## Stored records
^^^^^^^^
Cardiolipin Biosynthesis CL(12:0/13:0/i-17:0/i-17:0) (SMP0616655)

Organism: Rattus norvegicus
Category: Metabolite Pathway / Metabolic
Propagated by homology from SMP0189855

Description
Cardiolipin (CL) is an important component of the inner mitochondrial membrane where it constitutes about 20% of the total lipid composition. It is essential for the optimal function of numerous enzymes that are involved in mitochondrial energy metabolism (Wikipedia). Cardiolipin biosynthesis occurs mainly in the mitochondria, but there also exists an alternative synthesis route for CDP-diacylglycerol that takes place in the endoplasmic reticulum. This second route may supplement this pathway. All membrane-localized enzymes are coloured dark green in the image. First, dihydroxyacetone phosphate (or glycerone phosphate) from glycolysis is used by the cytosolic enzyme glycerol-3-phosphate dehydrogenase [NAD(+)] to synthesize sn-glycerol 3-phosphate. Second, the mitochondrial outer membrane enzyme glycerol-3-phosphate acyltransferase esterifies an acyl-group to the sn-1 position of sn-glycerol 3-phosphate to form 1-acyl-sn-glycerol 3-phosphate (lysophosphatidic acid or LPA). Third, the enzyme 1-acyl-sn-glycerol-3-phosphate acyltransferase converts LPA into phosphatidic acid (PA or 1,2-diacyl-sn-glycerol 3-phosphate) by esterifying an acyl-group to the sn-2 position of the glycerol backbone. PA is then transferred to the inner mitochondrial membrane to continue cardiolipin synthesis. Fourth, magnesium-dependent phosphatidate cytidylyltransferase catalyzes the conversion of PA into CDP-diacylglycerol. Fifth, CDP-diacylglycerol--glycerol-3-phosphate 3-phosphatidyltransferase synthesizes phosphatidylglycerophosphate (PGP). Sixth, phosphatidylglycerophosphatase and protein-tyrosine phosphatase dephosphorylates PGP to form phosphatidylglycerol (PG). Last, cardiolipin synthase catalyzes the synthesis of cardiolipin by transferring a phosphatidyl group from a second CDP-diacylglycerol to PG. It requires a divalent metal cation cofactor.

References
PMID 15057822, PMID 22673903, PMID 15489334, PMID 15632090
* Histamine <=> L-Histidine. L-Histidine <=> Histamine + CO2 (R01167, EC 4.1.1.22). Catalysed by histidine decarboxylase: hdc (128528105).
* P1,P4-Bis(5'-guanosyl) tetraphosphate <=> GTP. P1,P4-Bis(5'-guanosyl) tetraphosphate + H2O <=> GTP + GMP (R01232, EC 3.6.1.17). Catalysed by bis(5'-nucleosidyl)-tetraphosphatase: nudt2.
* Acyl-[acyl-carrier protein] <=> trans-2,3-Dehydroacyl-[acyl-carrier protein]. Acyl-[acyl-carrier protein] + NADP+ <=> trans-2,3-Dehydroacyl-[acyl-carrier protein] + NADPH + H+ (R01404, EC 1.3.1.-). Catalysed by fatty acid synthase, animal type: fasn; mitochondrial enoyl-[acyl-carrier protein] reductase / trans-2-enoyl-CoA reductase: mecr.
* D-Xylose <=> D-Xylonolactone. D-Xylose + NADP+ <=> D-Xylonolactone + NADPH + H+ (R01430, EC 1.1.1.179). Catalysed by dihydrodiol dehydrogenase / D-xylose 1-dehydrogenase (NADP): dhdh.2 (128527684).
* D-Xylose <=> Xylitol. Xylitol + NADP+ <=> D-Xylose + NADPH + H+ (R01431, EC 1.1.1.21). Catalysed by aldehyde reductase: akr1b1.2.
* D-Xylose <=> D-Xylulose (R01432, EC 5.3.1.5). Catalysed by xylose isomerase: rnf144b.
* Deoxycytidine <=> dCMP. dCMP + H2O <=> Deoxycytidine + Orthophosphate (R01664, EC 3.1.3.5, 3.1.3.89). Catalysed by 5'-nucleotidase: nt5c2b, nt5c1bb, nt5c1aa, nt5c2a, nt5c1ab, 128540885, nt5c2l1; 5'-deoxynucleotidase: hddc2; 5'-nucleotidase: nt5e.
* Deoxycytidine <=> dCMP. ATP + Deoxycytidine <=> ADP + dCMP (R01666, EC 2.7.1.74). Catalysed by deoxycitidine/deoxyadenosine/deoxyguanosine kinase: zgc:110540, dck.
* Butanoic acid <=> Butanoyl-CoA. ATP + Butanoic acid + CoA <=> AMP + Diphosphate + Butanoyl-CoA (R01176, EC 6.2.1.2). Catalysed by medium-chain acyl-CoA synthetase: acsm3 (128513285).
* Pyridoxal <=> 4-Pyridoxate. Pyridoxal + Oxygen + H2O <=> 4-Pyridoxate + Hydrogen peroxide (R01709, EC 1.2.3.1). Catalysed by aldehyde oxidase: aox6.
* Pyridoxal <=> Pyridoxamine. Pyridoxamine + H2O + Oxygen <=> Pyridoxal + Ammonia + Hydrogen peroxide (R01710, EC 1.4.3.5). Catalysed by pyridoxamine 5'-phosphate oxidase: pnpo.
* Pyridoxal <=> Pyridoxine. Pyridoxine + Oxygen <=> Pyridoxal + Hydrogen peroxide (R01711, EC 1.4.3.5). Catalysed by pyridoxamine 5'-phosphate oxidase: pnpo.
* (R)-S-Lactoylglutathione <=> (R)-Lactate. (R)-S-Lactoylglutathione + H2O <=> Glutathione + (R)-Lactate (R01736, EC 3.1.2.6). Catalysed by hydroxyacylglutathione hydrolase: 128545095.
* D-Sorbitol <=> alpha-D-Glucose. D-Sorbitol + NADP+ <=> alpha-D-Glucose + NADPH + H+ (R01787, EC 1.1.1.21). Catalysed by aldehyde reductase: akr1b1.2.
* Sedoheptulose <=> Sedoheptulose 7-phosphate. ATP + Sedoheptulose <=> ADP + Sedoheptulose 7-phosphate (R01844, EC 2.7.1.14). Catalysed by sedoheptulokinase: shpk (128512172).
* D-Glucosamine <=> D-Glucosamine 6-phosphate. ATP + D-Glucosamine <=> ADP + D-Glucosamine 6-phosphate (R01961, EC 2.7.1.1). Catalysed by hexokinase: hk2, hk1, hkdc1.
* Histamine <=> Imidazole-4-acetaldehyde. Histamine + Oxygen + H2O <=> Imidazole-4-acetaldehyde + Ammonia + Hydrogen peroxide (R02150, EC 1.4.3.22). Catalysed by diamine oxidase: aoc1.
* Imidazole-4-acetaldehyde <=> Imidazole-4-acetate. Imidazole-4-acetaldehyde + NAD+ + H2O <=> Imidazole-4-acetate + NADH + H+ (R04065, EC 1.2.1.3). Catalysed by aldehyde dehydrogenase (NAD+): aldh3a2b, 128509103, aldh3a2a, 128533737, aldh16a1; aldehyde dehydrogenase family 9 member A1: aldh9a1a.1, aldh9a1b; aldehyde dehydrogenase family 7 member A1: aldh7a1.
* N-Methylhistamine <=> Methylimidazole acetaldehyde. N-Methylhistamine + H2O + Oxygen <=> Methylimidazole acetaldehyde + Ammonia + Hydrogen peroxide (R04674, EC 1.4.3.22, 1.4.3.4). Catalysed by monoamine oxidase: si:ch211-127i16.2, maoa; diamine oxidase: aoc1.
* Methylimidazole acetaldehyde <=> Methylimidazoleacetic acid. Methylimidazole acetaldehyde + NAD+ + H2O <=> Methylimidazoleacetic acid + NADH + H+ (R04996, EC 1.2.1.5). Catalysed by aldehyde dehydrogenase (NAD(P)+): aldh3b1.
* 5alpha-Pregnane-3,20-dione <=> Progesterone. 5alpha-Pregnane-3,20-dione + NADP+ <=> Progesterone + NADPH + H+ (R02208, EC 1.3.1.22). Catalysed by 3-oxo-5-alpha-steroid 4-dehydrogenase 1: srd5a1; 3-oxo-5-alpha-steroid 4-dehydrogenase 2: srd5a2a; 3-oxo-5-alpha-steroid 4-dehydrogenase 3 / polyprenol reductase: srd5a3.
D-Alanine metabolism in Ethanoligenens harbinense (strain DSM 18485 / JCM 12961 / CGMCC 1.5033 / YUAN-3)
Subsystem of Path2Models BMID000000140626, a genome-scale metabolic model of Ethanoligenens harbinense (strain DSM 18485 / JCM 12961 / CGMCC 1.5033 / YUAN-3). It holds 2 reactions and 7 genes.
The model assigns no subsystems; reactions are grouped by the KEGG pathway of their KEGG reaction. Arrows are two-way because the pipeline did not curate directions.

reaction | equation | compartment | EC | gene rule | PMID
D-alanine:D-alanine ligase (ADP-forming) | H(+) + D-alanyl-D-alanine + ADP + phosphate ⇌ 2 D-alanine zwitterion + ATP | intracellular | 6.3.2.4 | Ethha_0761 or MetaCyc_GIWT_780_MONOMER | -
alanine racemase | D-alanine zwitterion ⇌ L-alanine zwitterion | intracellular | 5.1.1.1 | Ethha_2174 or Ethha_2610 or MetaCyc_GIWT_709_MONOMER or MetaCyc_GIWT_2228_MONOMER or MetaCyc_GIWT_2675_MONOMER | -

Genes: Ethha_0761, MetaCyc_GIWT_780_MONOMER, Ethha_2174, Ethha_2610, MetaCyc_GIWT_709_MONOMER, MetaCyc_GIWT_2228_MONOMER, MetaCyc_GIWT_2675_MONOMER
^^^^^^^^
## WHAT YOU HAVE TO DO
Exactly as written, please transcribe the lines from the start of the records above to the line that holds "Description", both ends included.

## RESPONSE BELOW
Cardiolipin Biosynthesis CL(12:0/13:0/i-17:0/i-17:0) (SMP0616655)

Organism: Rattus norvegicus
Category: Metabolite Pathway / Metabolic
Propagated by homology from SMP0189855

Description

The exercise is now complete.